The Kizildere geothermal field is located in the East of Büyük Menderes graben in Western Anatolia, Turkey.

It was discovered in 1968 as the first site with potential geothermal energy source in Turkey. The geothermal field is made up of three main reservoirs:

  1. The upper reservoir within the Pliocene limestones of the Sazak Formation
  2. The intermediate reservoir within the Palaeozoic marble–quartzite–schist intercalations of the Iğdecik Formation
  3. The deep reservoir hosted within the gneisses and quartzites that are intercalated with, and underlie, the schists.

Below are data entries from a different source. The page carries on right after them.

AGORA2 Salmonella enterica subsp enterica serovar Typhi str Ty2: Fructose and mannose metabolism
Organism: Salmonella enterica subsp enterica serovar Typhi str Ty2
28 reactions and 57 genes.

1. alpha-D-mannosyl-3-phosphoglycerate phosphohydrolase
   2-(alpha-D-Mannosyl)-3-phosphoglycerate + H2O <-> H+ + 2(alpha-D-Mannosyl)-D-glycerate + phosphate  (cytosol)
   Genes: WP_010989132.1

2. D-Fructose 2-phosphate phosphatase
   beta-D-Fructose 2-phosphate + H2O <-> D-Fructose + H+ + phosphate  (cytosol)
   Genes: WP_000840119.1

3. Hexokinase (D-Fructose:ATP), EC 2.7.1.1, 2.7.1.4
   ATP + D-Fructose -> ADP + D-Fructose 6-phosphate + H+  (cytosol)
   Genes: WP_001219273.1 or T_RS18045

4. ADP:D-fructose-6-phosphate 1-phosphotransferase
   ADP + D-Fructose 6-phosphate <-> AMP + D-Fructose 1,6-bisphosphate + H+  (cytosol)
   Genes: WP_000844732.1 or WP_000350272.1 or WP_000667442.1 or T_RS18950 or T_RS18480 or WP_001520529.1

5. mannitol-1-phosphate 5-dehydrogenase, EC 1.1.1.17
   D-Mannitol 1-phosphate + NAD+ <-> D-Fructose 6-phosphate + H+ + NADH  (cytosol)
   Genes: (T_RS19500 or WP_000645390.1) or (T_RS19500 or WP_000645390.1)

6. Mannose-6-Phosphate Isomerase, EC 5.3.1.8
   D-Mannose 6-phosphate <-> D-Fructose 6-phosphate  (cytosol)
   Genes: T_RS03975 or WP_001170615.1 or T_RS06810 or T_RS03865 or T_RS18025

7. sorbitol-6-phosphate dehydrogenase, EC 1.1.1.140
   NAD+ + D-Sorbitol 6-phosphate <-> D-Fructose 6-phosphate + H+ + NADH  (cytosol)
   Genes: T_RS13885 or T_RS13885

8. Ketohexokinase, EC 2.7.1.3
   ATP + D-Fructose -> ADP + D-Fructose 1-phosphate + H+  (cytosol)
   Genes: T_RS17715

9. D-Fructose 1-Phosphate D-Glyceraldehyde-3-Phosphate-Lyase, EC 4.1.2.13
   D-Fructose 1-phosphate <-> Dihydroxyacetone phosphate + D-Glyceraldehyde  (cytosol)
   Genes: T_RS15145

10. L-fuculose 1-phosphate aldolase, EC 4.1.2.17
   L-Fuculose 1-phosphate <-> Dihydroxyacetone phosphate + (S)-lactaldehyde  (cytosol)
   Genes: T_RS14620 or T_RS16070

11. Rhamnulose-1-phosphate aldolase, EC 4.1.2.19
   L-Rhamnulose 1-phosphate <-> Dihydroxyacetone phosphate + (S)-lactaldehyde  (cytosol)

12. Triokinase, EC 2.7.1.28
   ATP + D-Glyceraldehyde -> ADP + Glyceraldehyde 3-phosphate + H+  (cytosol)
   Genes: WP_000706383.1 or T_RS01850 or T_RS11880 or WP_000706333.1 or T_RS14550 or WP_000706477.1

13. xylose isomerase, EC 5.3.1.5
   D-glucose <-> D-Fructose  (cytosol)
   Genes: (WP_001149568.1 or T_RS19630) or (WP_000790033.1 or T_RS20985)

14. ATP:erythritol 4-phosphotransferase
   ATP + Erythritol <-> ADP + D-Erythritol 4-phosphate  (cytosol)
   Genes: WP_000137244.1 or T_RS17950

15. Fructose-2, 6-Bisphosphate 2-Phosphatase, EC 3.1.3.46
   beta-D-fructofuranose 2,6-bisphosphate(4-) + H2O -> D-Fructose 6-phosphate + phosphate  (cytosol)
   Genes: T_RS00170 or T_RS17865

16. L-fucose isomerase, EC 5.3.1.25
   L-fucose <-> L-fuculose  (cytosol)
   Genes: T_RS14630 or WP_000724125.1

17. L-fuculokinase, EC 2.7.1.51
   ATP + L-fuculose -> ADP + L-Fuculose 1-phosphate + H+  (cytosol)
   Genes: WP_001763972.1 or T_RS14635

18. Fucokinase, EC 2.7.1.52
   ATP + L-fucose -> ADP + L-Fucose 1-phosphate + H+  (cytosol)
   Genes: WP_001763021.1 or WP_000091249.1 or T_RS03290

19. Hexokinase (D-Mannose:ATP), EC 2.7.1.1, 2.7.1.7
   ATP + D-Mannose -> ADP + H+ + D-Mannose 6-phosphate  (cytosol)

20. Phosphomannomutase, EC 5.4.2.8
   D-Mannose 1-phosphate <-> D-Mannose 6-phosphate  (cytosol)
   Genes: WP_001103638.1 or T_RS03980 or T_RS03870

21. Mannose-1-Phosphate Guanylyltransferase (GDP), EC 2.7.7.22
   GDP + H+ + D-Mannose 1-phosphate -> GDP-alpha-D-mannose(2-) + phosphate  (cytosol)
   Genes: (T_RS03865 or T_RS03975) or (T_RS03865 or T_RS03975)

22. GDP-D-Mannose Dehydratase, EC 4.2.1.47
   GDP-alpha-D-mannose(2-) -> GDP-4-dehydro-6-deoxy-alpha-D-mannose(2-) + H2O  (cytosol)
   Genes: T_RS03845 or WP_000048162.1

23. GDP-L-Fucose Synthase, EC 1.1.1.271
   GDP-4-dehydro-6-deoxy-alpha-D-mannose(2-) + H+ + NADPH -> GDP-L-fucose(2-) + NADP+  (cytosol)
   Genes: T_RS03850

24. Alpha-galactosidase (EC 3.2.1.22)
   H2O + mannotriose (beta-1,4) <-> D-Galactose + Melibiose  (cytosol)
   Genes: T_RS21400

25. L-rhamnose isomerase, EC 5.3.1.14
   L-Rhamnose <-> L-Rhamnulose  (cytosol)
   Genes: (WP_000211475.1 or T_RS18150) or (WP_000211475.1 or T_RS18150)

26. rhamnulokinase, EC 2.7.1.5
   ATP + L-Rhamnulose -> ADP + H+ + L-Rhamnulose 1-phosphate  (cytosol)
   Genes: T_RS18145 or WP_000143961.1

27. D-Sorbitol Dehydrogenase (D-Fructose Producing), EC 1.1.1.14, 1.1.1.15
   NAD+ + D-glucitol -> D-Fructose + H+ + NADH  (cytosol)

28. salicylaldehyde:NAD+ oxidoreductase
   H2O + NAD+ + Salicylaldehyde <-> 2 H+ + NADH + Salicylic acid, o-Hydroxybenzoic acid  (cytosol)
   Genes: T_RS20245 or WP_001289141.1 or WP_000799940.1
## Serine biosynthesis, glycerate-3P => serine (module M00020, complete in this genome)
1. 3-Phospho-D-glycerate => 3-Phosphonooxypyruvate. 3-Phospho-D-glycerate + NAD+ <=> 3-Phosphonooxypyruvate + NADH + H+ (R01513, EC 1.1.1.95). Catalysed by D-3-phosphoglycerate dehydrogenase / 2-oxoglutarate reductase: THAPSDRAFT_25130, THAPSDRAFT_268970.
2. 3-Phosphonooxypyruvate => O-Phospho-L-serine. O-Phospho-L-serine + 2-Oxoglutarate <=> 3-Phosphonooxypyruvate + L-Glutamate (R04173, EC 2.6.1.52). Catalysed by phosphoserine aminotransferase: THAPSDRAFT_14979.
3. O-Phospho-L-serine => L-Serine. O-Phospho-L-serine + H2O <=> L-Serine + Orthophosphate (R00582, EC 3.1.3.3). Catalysed by phosphoserine phosphatase: THAPSDRAFT_32137.

## Cysteine biosynthesis, serine => cysteine (module M00021, complete in this genome)
1. L-Serine => O-Acetyl-L-serine. L-Serine + Acetyl-CoA <=> O-Acetyl-L-serine + CoA (R00586, EC 2.3.1.30). Catalysed by serine O-acetyltransferase: SAT1 (THAPSDRAFT_16842), THAPSDRAFT_270332, SAT2 (THAPSDRAFT_31984).
2. O-Acetyl-L-serine + Hydrogen sulfide => L-Cysteine. O-Acetyl-L-serine + Hydrogen sulfide <=> L-Cysteine + Acetate (R00897, EC 2.5.1.47). Catalysed by cysteine synthase: THAPSDRAFT_270338, THAPSDRAFT_38294.

## CAM (Crassulacean acid metabolism), dark (module M00168, complete in this genome)
1. Phosphoenolpyruvate + CO2 => Oxaloacetate. Orthophosphate + Oxaloacetate <=> H2O + Phosphoenolpyruvate + CO2 (R00345, EC 4.1.1.31). Catalysed by phosphoenolpyruvate carboxylase: PPC2 (THAPSDRAFT_34543).
2. Oxaloacetate <=> (S)-Malate. (S)-Malate + NAD+ <=> Oxaloacetate + NADH + H+ (R00342, EC 1.1.1.37). Catalysed by malate dehydrogenase: THAPS_41425; malate dehydrogenase: MDH1 (THAPSDRAFT_20726).

## CAM (Crassulacean acid metabolism), light (module M00169, complete in this genome)
1. (S)-Malate <=> Pyruvate + CO2. (S)-Malate + NADP+ <=> Pyruvate + CO2 + NADPH + H+ (R00216, EC 1.1.1.40). Catalysed by malate dehydrogenase (oxaloacetate-decarboxylating)(NADP+): MAO1 (THAPSDRAFT_34030).
2. Pyruvate => Phosphoenolpyruvate. ATP + Pyruvate + Orthophosphate <=> AMP + Phosphoenolpyruvate + Diphosphate (R00206, EC 2.7.9.1). Catalysed by pyruvate, orthophosphate dikinase: PDK1_2 (THAPSDRAFT_5500).

## Reductive pentose phosphate cycle (Calvin cycle) (module M00165, partly present)
1. CO2 + D-Ribulose 1,5-bisphosphate => 3-Phospho-D-glycerate. D-Ribulose 1,5-bisphosphate + CO2 + H2O <=> 2 3-Phospho-D-glycerate (R00024, EC 4.1.1.39). Catalysed by ribulose-bisphosphate carboxylase large chain: RBL (THAPSDRAFT_bd2088).
2. 3-Phospho-D-glycerate <=> 3-Phospho-D-glyceroyl phosphate. Reaction R01512 (PGK5, PGK4, PGK1, PGK3, THAPS_270304), as in step 7 of module M00001.
3. 3-Phospho-D-glyceroyl phosphate <=> D-Glyceraldehyde 3-phosphate. Reaction R01061 (THAPSDRAFT_28239, gapC3, GAPD4, GAPD1), as in step 6 of module M00001.
4. D-Glyceraldehyde 3-phosphate <=> Glycerone phosphate. Reaction R01015 (TPI2), as in step 5 of module M00001.
5. D-Glyceraldehyde 3-phosphate + Glycerone phosphate <=> D-Fructose 1,6-bisphosphate. Reaction R01068 (ALDO4, ALDO2, THAPSDRAFT_270288, THAPSDRAFT_270396), as in step 4 of module M00001.
6. D-Fructose 1,6-bisphosphate => D-Fructose 6-phosphate. D-Fructose 1,6-bisphosphate + H2O <=> D-Fructose 6-phosphate + Orthophosphate (R00762, EC 3.1.3.11). Catalysed by fructose-1,6-bisphosphatase I: THAPSDRAFT_256250, THAPSDRAFT_5601, THAPS_25437.
7. D-Fructose 6-phosphate + D-Glyceraldehyde 3-phosphate <=> D-Erythrose 4-phosphate + D-Xylulose 5-phosphate (R01067, EC 2.2.1.1). Catalysed by transketolase: TKT2 (THAPSDRAFT_21175), TKT1 (THAPSDRAFT_26678).
8. D-Erythrose 4-phosphate + Glycerone phosphate => Sedoheptulose 1,7-bisphosphate. Sedoheptulose 1,7-bisphosphate <=> Glycerone phosphate + D-Erythrose 4-phosphate (R01829, EC 4.1.2.13). Catalysed by fructose-bisphosphate aldolase, class I: ALDO4; fructose-bisphosphate aldolase, class II: ALDO2, THAPSDRAFT_270288, THAPSDRAFT_270396.
9. From the product of step 7: D-Erythrose 4-phosphate + D-Fructose 6-phosphate <=> Sedoheptulose 7-phosphate + D-Glyceraldehyde 3-phosphate. Sedoheptulose 7-phosphate + D-Glyceraldehyde 3-phosphate <=> D-Erythrose 4-phosphate + D-Fructose 6-phosphate (R08575, EC 2.2.1.2). Catalysed by transaldolase: TAL1_1 (THAPSDRAFT_27187), THAPSDRAFT_4331.
10. From the product of step 8: Sedoheptulose 1,7-bisphosphate => Sedoheptulose 7-phosphate. Sedoheptulose 1,7-bisphosphate + H2O <=> Sedoheptulose 7-phosphate + Orthophosphate (R01845, EC 3.1.3.37). Catalysed by sedoheptulose-bisphosphatase: THAPSDRAFT_270391.
11. Sedoheptulose 7-phosphate + D-Glyceraldehyde 3-phosphate <=> D-Ribose 5-phosphate + D-Xylulose 5-phosphate (R01641, EC 2.2.1.1). Catalysed by transketolase: TKT2, TKT1.
12. D-Ribose 5-phosphate <=> D-Ribulose 5-phosphate (R01056, EC 5.3.1.6). Catalysed by ribose 5-phosphate isomerase A: THAPSDRAFT_270308, RPI2 (THAPSDRAFT_32252).
13. From the product of step 11: D-Xylulose 5-phosphate <=> D-Ribulose 5-phosphate. Reaction R01529. No gene of this genome is placed on this step.
14. D-Ribulose 5-phosphate => D-Ribulose 1,5-bisphosphate. ATP + D-Ribulose 5-phosphate <=> ADP + D-Ribulose 1,5-bisphosphate (R01523, EC 2.7.1.19). Catalysed by phosphoribulokinase: PRK1 (THAPSDRAFT_4376).
KBase model GCF_000007805.1: Nicotinate and nicotinamide metabolism
Organism: Pseudomonas syringae pv. tomato str. DC3000
12 reactions and 13 genes.
The model file names no subsystems; reactions are grouped by the subsystem or pathway that their identifiers have in BiGG, VMH, KEGG or MetaCyc.

1. Nicotinamide amidohydrolase (rxn00938_c0), EC 3.5.1.19, 3.5.1.4
   H2O + Nicotinamide → NH3 + Niacin  (cytosol)
   Genes: pncA [PSPTO_3295]
   KEGG R01268

2. Nicotinate D-ribonucleotide:diphosphate phosphoribosyltransferase (rxn01265_c0), EC 2.4.2.11
   PPi + Nicotinate ribonucleotide ⇌ PRPP + Niacin  (cytosol)
   Genes: pncB [PSPTO_4921]
   KEGG R01724

3. Nicotinate-nucleotide:pyrophosphate phosphoribosyltransferase (carboxylating) (rxn02402_c0), EC 2.4.2.19
   H+ + PRPP + Quinolinate → CO2 + PPi + Nicotinate ribonucleotide  (cytosol)
   Genes: nadC [PSPTO_0948]
   KEGG R03348

4. Nicotinate D-ribonucleotide phosphohydrolase (rxn02400_c0), EC 3.1.3.5
   H2O + Nicotinate ribonucleotide → Phosphate + Nicotinate D-ribonucleoside  (cytosol)
   Genes: PSPTO_RS15755 [PSPTO_3043] and PSPTO_RS11810 [PSPTO_2277]
   KEGG R03346

5. ATP:nicotinamide-nucleotide adenylyltransferase (rxn02155_c0), EC 2.7.7.1, 2.7.7.18
   ATP + Nicotinate ribonucleotide ⇌ PPi + Deamido-NAD  (cytosol)
   Genes: nadD [PSPTO_4828]
   KEGG R03005

6. deamido-NAD+:ammonia ligase (AMP-forming) (rxn00138_c0), EC 6.3.1.5, 6.3.5.1
   ATP + NH3 + Deamido-NAD → NAD + PPi + AMP + 2 H+  (cytosol)
   Genes: nadE [PSPTO_4922]
   KEGG R00189

7. NADPH:NAD+ oxidoreductase (B-specific) (rxn00083_c0), EC 1.6.1.1, 1.6.1.2, 1.6.1.3
   NAD + NADPH ⇌ NADH + NADP  (cytosol)
   Genes: sthA [PSPTO_2106] or PSPTO_RS28320 [PSPTO_5464]
   KEGG R00112

8. ATP:NAD+ 2'-phosphotransferase (rxn00077_c0), EC 2.7.1.23
   ATP + NAD ⇌ NADP + ADP + H+  (cytosol)
   Genes: PSPTO_RS19645 [PSPTO_3793]
   KEGG R00104

9. L-aspartate:oxygen oxidoreductase (rxn00338_c0), EC 1.4.3.16
   O2 + L-Aspartate → H2O2 + H+ + Iminoaspartate  (cytosol)
   Genes: nadB [PSPTO_4225]
   KEGG R00481

10. glycerone phosphate:iminosuccinate alkyltransferase (cyclizing) (rxn02988_c0), EC 2.5.1.72
   Glycerone-phosphate + Iminoaspartate → 2 H2O + Phosphate + Quinolinate  (cytosol)
   Genes: nadA [PSPTO_3959]
   KEGG R04292

11. Nicotinamide ribonucleotide phosphohydrolase (rxn01670_c0), EC 3.1.3.5
   H2O + Nicotinamide ribonucleotide → Phosphate + N-Ribosylnicotinamide  (cytosol)
   Genes: PSPTO_RS15755 [PSPTO_3043] and PSPTO_RS11810 [PSPTO_2277]
   KEGG R02323

12. ATP:N-ribosylnicotinamide 5'-phosphotransferase (rxn01671_c0), EC 2.7.1.22
   ATP + N-Ribosylnicotinamide ⇌ ADP + H+ + Nicotinamide ribonucleotide  (cytosol)
   Genes: PSPTO_RS16245 [PSPTO_3143]
   KEGG R02324

Genes: nadA, PSPTO_RS15755, PSPTO_RS11810, nadC, pncA, nadD, sthA, PSPTO_RS28320, pncB, PSPTO_RS16245, PSPTO_RS19645, nadB, nadE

The geothermal system has been in production since 1984. Reinjection of the produced fluid, which is depleted in CO2 and cooler, started in 2002 in an effort to maintain the reservoir pressure. The geothermal fluid at Kizildere carries a significant amount of dissolved CO2 (over 3% by weight depending on depth).

Project activities

In order to achieve its stated objectives, SUCCEED project will take advantage of the already existing deep well infrastructure at Hellisheidi and  Kizildere to test the new monitoring technoloies with two different CO2 injection techniques.

Currently, the Kizildere site re-injects ~200 tonnes/hour/well spent geothermal fluid at 110℃ in to the reservoir. The Linde CO2 plant, which started operation in November 2015, derives the CO2 from the Kizildere geothermal plant via pipelines, purifies it and liquefies it as product. The plant has a capacity of 240 tonnes/day, however, only a quarter of this capacity is currently utilised in the open market as food grade CO2. It has been agreed with Linde that up to 80 tonnes/day CO2 can be supplied to the SUCCEED project for injection in the field for the purposes of the project.

The project will use an existing well at Kizildere to inject CO2 which has been produced and captured, but is normally mostly vented to the atmosphere, into the reservoir at supercritical state. This is aimed at enhancing the pressure in the reservoir as the means to “use” as well as “store” the produced CO2, providing a cost effective, low environmental impact and resource‐efficient coupled geothermal-CCUS technology. The site will provide the only functioning field-scale pilot project of supercritical CO2 injection into a geothermal field in a carbonate reservoir system, with unique opportunities for testing and development of the new monitoring technologies and systems.

The project will also use the work at Kizildere investigate if CO2 storage in carbonate rocks is feasible and verifiable, enabling the validation of much talked about CO2 storage opportunities world-wide.